Show every line below where "dCMP" can be found.

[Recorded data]
# # # # # # #

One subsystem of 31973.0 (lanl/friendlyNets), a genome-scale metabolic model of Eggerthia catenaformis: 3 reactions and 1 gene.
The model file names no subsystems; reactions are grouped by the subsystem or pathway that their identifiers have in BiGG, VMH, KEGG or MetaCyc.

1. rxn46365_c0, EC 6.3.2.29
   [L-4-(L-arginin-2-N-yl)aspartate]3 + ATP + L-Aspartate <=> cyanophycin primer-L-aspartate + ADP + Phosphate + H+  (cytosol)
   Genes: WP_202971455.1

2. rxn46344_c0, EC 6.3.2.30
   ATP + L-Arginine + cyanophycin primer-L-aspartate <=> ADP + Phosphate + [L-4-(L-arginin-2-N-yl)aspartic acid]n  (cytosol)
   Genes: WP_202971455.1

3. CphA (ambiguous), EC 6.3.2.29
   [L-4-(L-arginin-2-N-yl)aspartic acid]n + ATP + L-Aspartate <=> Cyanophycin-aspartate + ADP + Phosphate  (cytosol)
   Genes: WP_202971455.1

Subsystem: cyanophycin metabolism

# # # # # # #

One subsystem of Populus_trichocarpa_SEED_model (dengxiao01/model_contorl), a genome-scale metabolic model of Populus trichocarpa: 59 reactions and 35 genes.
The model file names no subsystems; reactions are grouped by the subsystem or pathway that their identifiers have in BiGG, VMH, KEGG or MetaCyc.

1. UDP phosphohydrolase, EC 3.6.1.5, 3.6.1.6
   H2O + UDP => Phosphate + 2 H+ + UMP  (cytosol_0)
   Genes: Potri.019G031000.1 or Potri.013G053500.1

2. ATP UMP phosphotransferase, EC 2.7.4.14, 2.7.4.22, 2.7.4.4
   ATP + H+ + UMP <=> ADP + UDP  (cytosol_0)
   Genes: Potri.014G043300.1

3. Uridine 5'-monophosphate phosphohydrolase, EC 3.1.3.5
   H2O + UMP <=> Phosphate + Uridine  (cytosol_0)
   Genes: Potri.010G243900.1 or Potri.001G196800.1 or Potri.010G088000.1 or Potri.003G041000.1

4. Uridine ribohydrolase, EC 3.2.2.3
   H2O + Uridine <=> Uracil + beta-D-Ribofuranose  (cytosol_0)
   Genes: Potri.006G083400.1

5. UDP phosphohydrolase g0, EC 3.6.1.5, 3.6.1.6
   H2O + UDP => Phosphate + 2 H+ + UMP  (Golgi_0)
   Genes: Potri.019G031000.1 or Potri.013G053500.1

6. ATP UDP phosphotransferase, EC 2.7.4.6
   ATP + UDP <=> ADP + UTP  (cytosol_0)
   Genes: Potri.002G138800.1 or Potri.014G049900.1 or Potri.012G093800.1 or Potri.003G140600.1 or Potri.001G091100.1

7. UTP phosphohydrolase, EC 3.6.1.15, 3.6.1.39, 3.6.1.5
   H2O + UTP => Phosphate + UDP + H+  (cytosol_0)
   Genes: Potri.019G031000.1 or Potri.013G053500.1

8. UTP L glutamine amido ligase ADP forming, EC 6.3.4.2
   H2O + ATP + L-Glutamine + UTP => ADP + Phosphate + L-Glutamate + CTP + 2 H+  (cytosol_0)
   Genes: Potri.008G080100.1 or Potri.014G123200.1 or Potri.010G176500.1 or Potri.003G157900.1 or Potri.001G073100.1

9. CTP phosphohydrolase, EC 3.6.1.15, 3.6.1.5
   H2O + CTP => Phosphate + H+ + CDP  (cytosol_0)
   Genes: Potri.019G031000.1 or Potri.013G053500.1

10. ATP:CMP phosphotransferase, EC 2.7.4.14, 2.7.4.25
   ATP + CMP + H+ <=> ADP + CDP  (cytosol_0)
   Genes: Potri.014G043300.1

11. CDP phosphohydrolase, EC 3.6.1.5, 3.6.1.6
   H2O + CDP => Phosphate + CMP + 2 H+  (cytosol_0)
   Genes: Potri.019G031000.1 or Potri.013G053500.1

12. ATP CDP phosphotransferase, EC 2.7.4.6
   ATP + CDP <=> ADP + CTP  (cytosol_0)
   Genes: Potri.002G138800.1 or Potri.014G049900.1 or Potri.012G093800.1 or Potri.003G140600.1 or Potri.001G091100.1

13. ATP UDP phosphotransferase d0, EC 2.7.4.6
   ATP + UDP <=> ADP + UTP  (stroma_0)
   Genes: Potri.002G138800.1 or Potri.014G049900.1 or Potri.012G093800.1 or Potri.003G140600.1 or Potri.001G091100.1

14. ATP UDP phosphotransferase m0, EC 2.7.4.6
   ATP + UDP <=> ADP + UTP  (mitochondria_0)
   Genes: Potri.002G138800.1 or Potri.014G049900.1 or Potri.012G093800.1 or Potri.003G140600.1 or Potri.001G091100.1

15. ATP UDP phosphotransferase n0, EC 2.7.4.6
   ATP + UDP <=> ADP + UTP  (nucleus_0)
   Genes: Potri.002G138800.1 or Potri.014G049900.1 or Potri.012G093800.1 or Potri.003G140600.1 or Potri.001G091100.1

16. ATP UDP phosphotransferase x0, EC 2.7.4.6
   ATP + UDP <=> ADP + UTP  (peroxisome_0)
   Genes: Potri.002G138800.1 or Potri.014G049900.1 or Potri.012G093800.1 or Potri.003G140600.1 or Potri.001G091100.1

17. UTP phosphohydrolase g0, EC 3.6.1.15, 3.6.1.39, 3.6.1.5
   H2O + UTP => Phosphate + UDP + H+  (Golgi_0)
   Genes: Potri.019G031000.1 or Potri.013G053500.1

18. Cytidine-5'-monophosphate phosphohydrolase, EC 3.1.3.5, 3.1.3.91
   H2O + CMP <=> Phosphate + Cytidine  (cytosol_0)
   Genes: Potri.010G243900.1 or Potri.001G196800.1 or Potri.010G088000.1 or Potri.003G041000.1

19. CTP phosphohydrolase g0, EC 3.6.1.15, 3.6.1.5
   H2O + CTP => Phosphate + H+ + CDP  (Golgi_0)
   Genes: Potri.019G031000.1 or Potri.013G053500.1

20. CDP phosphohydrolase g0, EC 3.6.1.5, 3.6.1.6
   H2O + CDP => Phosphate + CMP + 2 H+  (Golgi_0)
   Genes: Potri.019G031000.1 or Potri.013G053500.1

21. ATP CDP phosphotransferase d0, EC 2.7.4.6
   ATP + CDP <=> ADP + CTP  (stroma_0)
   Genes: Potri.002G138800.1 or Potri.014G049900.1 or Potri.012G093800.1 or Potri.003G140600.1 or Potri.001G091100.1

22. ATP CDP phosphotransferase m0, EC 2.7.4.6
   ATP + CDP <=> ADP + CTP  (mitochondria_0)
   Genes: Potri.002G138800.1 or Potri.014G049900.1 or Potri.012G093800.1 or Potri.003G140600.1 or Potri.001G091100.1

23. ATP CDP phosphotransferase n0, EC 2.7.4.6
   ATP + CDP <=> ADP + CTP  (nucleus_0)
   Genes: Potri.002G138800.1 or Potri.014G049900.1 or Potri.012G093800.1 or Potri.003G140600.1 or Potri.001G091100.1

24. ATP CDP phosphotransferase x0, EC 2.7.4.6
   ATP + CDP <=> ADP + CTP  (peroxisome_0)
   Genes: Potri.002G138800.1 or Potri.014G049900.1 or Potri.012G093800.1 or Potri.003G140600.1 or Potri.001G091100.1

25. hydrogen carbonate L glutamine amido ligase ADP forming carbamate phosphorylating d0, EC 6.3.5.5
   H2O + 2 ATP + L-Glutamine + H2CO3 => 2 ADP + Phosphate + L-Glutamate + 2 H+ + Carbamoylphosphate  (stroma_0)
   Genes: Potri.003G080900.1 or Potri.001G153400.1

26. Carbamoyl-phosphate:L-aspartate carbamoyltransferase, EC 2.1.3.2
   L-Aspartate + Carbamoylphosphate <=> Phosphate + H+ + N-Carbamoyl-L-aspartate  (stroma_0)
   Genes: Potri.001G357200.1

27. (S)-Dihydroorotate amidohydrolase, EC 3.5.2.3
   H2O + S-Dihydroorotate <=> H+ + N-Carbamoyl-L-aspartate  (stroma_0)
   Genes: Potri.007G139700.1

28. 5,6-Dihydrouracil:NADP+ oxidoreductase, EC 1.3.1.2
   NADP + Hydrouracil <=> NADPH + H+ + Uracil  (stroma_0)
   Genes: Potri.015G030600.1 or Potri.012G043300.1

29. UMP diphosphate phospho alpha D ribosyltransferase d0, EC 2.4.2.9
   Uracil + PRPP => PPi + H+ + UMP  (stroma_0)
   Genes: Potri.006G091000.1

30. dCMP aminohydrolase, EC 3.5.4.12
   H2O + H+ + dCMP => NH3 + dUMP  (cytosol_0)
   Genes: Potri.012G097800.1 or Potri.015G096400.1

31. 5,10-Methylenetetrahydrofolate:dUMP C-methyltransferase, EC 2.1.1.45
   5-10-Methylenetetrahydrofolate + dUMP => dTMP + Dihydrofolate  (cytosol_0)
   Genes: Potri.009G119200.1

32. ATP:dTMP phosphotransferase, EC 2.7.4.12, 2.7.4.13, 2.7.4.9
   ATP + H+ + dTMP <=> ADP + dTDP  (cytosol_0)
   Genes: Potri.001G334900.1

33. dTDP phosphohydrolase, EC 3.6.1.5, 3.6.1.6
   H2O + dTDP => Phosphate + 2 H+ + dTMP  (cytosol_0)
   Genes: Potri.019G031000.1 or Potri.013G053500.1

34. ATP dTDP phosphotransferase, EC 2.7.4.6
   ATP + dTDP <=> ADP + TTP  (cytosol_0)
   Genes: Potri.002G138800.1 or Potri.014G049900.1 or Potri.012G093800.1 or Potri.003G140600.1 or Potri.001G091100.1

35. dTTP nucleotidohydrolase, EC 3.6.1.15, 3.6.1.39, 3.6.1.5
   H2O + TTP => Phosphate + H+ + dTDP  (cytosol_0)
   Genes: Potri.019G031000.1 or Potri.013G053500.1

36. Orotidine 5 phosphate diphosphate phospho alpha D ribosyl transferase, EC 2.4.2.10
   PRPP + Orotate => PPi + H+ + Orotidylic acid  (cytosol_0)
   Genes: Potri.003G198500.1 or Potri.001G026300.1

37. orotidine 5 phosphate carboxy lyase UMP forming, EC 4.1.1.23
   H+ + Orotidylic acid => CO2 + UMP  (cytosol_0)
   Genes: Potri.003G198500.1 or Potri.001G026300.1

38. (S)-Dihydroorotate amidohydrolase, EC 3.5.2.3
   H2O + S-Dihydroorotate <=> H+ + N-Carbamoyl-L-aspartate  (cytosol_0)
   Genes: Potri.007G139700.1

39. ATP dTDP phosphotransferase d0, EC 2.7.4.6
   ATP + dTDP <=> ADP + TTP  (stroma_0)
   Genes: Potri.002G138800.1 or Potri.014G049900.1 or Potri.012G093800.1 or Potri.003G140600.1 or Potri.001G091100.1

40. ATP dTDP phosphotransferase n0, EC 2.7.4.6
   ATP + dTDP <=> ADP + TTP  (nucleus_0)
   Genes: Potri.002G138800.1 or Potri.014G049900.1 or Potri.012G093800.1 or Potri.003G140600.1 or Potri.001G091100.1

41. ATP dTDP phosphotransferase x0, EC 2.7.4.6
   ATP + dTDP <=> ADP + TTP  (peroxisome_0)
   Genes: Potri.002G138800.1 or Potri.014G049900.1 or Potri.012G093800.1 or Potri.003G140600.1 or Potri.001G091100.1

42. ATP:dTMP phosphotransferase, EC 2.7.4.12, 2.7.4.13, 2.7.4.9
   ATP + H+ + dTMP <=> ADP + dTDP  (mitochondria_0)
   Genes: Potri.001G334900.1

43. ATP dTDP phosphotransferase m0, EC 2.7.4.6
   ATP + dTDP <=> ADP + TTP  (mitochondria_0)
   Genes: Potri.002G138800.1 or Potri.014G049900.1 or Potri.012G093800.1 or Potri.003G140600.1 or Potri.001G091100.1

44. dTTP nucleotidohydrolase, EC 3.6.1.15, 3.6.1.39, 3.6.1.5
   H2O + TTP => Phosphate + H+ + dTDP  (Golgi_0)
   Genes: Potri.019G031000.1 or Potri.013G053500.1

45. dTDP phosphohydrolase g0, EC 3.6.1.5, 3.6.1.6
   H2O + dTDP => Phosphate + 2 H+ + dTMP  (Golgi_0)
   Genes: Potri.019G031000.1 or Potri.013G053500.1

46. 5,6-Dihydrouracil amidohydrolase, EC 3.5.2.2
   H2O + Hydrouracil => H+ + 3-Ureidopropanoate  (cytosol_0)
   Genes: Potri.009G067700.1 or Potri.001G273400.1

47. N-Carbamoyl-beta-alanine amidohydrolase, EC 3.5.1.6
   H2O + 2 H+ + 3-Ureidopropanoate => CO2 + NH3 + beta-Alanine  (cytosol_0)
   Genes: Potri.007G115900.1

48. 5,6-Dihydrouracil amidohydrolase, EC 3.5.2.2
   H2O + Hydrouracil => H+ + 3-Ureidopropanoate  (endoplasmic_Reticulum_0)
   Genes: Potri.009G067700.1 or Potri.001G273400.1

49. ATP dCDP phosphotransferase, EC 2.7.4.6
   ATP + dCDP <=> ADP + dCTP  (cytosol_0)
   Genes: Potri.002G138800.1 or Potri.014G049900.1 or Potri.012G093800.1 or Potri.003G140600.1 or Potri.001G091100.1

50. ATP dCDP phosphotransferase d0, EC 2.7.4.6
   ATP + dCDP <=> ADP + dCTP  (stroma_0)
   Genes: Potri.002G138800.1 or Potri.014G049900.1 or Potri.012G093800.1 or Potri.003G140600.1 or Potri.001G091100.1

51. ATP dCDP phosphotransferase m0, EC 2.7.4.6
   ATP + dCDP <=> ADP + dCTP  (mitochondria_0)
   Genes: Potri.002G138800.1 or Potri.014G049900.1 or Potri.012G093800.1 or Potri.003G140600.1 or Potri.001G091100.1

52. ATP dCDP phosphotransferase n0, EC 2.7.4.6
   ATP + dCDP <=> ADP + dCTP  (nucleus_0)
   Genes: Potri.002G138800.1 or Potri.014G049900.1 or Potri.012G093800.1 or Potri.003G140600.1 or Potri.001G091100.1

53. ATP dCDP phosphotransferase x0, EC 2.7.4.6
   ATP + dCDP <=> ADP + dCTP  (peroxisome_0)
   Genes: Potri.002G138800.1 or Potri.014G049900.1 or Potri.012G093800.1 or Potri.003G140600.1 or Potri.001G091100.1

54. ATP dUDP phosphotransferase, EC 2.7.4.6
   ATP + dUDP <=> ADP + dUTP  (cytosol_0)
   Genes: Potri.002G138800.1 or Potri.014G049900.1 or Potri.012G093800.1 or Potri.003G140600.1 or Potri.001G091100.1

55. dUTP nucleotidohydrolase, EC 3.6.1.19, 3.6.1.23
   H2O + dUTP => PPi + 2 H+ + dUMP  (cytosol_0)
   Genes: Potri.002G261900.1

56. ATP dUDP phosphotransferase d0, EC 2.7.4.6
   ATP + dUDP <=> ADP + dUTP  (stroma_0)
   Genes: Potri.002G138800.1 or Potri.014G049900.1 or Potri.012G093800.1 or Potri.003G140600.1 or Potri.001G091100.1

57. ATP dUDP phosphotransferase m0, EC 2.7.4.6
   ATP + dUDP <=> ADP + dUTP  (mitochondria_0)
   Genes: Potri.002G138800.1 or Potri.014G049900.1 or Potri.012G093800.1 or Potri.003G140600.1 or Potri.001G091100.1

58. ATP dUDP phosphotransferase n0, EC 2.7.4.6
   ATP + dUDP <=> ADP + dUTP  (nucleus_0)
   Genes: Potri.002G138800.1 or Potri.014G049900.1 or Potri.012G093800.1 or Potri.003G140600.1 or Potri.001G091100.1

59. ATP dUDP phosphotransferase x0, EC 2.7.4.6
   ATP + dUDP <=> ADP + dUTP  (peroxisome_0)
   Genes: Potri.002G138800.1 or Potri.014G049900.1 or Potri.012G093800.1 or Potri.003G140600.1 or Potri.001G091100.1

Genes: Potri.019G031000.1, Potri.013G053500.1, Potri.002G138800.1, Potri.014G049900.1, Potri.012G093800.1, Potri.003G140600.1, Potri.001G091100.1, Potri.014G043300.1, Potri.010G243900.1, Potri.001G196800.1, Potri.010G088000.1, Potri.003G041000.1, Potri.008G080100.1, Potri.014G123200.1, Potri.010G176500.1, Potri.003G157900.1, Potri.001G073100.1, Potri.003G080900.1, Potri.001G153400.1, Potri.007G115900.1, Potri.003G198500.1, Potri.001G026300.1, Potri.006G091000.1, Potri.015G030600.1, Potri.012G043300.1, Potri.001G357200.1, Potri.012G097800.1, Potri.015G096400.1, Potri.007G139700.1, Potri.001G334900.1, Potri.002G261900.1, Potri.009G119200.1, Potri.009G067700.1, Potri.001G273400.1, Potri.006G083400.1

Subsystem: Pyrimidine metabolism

# # # # # # #

_ANSWER TO THIS TASK_:
30. dCMP aminohydrolase, EC 3.5.4.12
   H2O + H+ + dCMP => NH3 + dUMP  (cytosol_0)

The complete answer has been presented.